I don’t know about you people, but my money’s on number 4.
(That was just to try and make you think that there is a sane D-Man some of the time. Did it work?)
Anyway. My marvellous web-administrator has come up with a solution for the problem, which includes injecting me with a mild sedative at night, in an attempt to prevent sleep-spamming.
So the Notification List is safe to use again, for those who care.
OK, let’s get one thing clear.
It’s D-Man BITES dog.
Not D-Man gets intimate with dogs.
Checking out your site meter stats can be a disturbing thing sometimes.
Like the fact that www.d-manbitesdog.com gets a lot of traffic from people googling “man” AND (some other words) AND “dog”.
Cos I’ve made it quite clear from the outset that the D-Man prefers sheep.
Mmmmm, warm woolly love.
Other search engine queries that sent people here, include:
- Hash
- Man's G-Spot
- How to get my wife to go braless
- manhood OR whipped OR by OR another OR man
- Humping monkeys
- David Hasselhoff
- Sheeplovers anonymous
Impressively, someone using a Yahoo NZ search for the word “man” got D-Man Bites Dog as the top reference from 2,350,000 hits.
Unimpressively, a bunch of advertisements for gay dating sites were listed above it.

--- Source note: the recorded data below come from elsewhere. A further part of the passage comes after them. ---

normal maintenance of mitotic sister chromatid cohesion
Schizosaccharomyces pombe, PomBase single-locus phenotype annotations

A cellular process phenotype in which maintenance of mitotic sister chromatid cohesion is normal (i.e. indistinguishable from wild type). Maintenance of mitotic sister chromatid cohesion is the process in which the association between sister chromatids of a replicated chromosome is maintained as chromosomes condense, attach to the mitotic spindle, and congress to the metaphase plate.

Identifier: FYPO:0005313
Synonyms: normal maintenance of mitotic chromosome cohesion; normal maintenance of mitotic sister chromatid cohesion during vegetative growth
Parent terms: is a normal cellular process during vegetative growth

Genes whose perturbation gives this phenotype (1):
- eso1 (mitotic cohesin N-acetyltransferase/DNA polymerase eta Eso1 fusion protein): eso1-G799D (amino_acid_mutation, Not assayed or wild type, microscopy) PMID:10779336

Still. Could’ve been worse.
It could’ve been beneath a bunch of adverts for the David Hasselhoff Fan Club.
Anyone tried this?
It’s Googlism. You enter your name, and it tells you what the internet thinks of you.
For example:
- d-man is writing a novel, apparently
- d-man is too cute for words
- d-man is right as always
- d-man is a physical presence
- d-man is used to poor performances
- d-man, please give me back my fucking hedge trimmers. You have had them for two years now and you don't even own a hedge.
And yet you still loaned them to me? Sucker!